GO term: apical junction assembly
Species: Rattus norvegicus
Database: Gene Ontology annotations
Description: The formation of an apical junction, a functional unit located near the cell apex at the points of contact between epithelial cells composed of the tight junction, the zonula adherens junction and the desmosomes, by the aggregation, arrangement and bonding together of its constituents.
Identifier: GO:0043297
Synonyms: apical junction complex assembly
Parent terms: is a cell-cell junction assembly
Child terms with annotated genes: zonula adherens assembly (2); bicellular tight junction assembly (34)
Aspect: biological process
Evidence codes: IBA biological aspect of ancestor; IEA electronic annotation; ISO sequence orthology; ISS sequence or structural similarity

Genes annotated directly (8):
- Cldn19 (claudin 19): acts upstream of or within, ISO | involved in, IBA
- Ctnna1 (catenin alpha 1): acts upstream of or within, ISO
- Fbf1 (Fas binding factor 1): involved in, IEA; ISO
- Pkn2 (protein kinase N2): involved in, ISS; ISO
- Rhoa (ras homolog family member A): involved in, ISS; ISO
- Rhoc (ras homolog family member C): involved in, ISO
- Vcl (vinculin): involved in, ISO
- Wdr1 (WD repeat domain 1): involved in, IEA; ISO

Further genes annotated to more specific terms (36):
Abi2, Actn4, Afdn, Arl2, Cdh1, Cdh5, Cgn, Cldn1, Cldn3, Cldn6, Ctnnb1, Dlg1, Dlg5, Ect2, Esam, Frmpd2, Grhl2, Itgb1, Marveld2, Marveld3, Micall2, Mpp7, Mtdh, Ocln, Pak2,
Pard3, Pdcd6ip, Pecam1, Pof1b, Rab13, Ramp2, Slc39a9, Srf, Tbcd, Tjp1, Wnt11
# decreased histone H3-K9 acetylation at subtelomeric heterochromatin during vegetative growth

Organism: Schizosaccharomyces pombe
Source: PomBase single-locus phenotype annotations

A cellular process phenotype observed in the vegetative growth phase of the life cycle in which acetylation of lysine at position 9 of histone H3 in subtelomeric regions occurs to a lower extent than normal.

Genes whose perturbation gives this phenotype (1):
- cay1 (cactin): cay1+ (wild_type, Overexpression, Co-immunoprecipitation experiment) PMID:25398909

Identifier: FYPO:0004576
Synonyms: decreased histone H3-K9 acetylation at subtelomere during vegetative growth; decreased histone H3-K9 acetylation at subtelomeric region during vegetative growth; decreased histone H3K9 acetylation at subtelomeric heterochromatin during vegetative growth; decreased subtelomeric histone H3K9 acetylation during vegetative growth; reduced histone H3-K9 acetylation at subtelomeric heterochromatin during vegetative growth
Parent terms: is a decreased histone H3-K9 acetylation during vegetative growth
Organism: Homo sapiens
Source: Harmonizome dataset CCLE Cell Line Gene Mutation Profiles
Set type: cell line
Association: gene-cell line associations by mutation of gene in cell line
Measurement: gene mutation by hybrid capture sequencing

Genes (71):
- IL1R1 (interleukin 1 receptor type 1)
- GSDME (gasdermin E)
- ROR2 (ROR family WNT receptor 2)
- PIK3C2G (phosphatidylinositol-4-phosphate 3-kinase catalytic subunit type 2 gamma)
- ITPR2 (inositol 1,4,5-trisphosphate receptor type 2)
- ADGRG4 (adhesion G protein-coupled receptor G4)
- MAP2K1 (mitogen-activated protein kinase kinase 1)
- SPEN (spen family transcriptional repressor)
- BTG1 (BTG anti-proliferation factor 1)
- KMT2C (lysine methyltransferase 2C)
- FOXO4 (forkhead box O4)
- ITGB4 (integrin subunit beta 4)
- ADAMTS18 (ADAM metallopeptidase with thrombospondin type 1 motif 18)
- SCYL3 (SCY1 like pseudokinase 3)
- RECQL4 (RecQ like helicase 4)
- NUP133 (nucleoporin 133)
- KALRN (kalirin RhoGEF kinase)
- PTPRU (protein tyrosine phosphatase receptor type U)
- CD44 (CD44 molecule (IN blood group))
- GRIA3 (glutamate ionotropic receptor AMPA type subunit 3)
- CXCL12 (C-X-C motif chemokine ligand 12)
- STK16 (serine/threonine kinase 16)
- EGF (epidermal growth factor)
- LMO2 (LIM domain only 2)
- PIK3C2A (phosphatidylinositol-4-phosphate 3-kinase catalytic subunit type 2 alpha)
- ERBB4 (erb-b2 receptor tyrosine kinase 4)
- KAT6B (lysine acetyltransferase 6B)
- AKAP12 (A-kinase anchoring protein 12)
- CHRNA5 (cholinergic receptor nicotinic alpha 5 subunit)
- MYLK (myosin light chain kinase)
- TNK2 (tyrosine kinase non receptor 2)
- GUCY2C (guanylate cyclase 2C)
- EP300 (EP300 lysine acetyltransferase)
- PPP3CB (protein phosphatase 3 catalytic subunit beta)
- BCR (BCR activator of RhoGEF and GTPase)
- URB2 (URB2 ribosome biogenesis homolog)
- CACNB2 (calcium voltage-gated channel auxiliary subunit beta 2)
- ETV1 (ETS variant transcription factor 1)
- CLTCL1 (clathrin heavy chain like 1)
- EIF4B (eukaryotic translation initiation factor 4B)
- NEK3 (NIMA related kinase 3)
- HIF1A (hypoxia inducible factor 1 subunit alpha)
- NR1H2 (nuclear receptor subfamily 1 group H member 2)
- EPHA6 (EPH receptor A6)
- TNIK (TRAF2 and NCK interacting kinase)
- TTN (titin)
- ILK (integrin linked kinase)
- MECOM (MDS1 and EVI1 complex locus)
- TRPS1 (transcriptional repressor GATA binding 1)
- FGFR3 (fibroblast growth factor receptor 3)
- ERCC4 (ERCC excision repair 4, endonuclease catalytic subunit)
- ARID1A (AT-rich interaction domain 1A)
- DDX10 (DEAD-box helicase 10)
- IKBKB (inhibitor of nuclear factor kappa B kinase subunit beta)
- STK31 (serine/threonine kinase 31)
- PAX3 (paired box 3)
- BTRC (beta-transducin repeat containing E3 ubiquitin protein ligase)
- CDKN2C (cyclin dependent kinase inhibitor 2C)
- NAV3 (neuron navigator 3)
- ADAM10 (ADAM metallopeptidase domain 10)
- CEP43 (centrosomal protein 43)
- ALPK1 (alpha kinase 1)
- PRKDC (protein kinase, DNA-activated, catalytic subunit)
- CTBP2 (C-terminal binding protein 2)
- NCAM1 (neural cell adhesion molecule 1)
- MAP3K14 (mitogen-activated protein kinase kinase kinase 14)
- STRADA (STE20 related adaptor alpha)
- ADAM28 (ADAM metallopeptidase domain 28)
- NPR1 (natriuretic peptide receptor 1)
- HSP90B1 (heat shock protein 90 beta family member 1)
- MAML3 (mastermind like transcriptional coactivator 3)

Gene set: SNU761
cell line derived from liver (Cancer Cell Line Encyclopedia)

## [Assignment]
The expected response is the material above given again line by line, from its first line to the line holding "- Pkn2 (protein", inclusive.

## [Answer to this task]
GO term: apical junction assembly
Species: Rattus norvegicus
Database: Gene Ontology annotations
Description: The formation of an apical junction, a functional unit located near the cell apex at the points of contact between epithelial cells composed of the tight junction, the zonula adherens junction and the desmosomes, by the aggregation, arrangement and bonding together of its constituents.
Identifier: GO:0043297
Synonyms: apical junction complex assembly
Parent terms: is a cell-cell junction assembly
Child terms with annotated genes: zonula adherens assembly (2); bicellular tight junction assembly (34)
Aspect: biological process
Evidence codes: IBA biological aspect of ancestor; IEA electronic annotation; ISO sequence orthology; ISS sequence or structural similarity

Genes annotated directly (8):
- Cldn19 (claudin 19): acts upstream of or within, ISO | involved in, IBA
- Ctnna1 (catenin alpha 1): acts upstream of or within, ISO
- Fbf1 (Fas binding factor 1): involved in, IEA; ISO
- Pkn2 (protein kinase N2): involved in, ISS; ISO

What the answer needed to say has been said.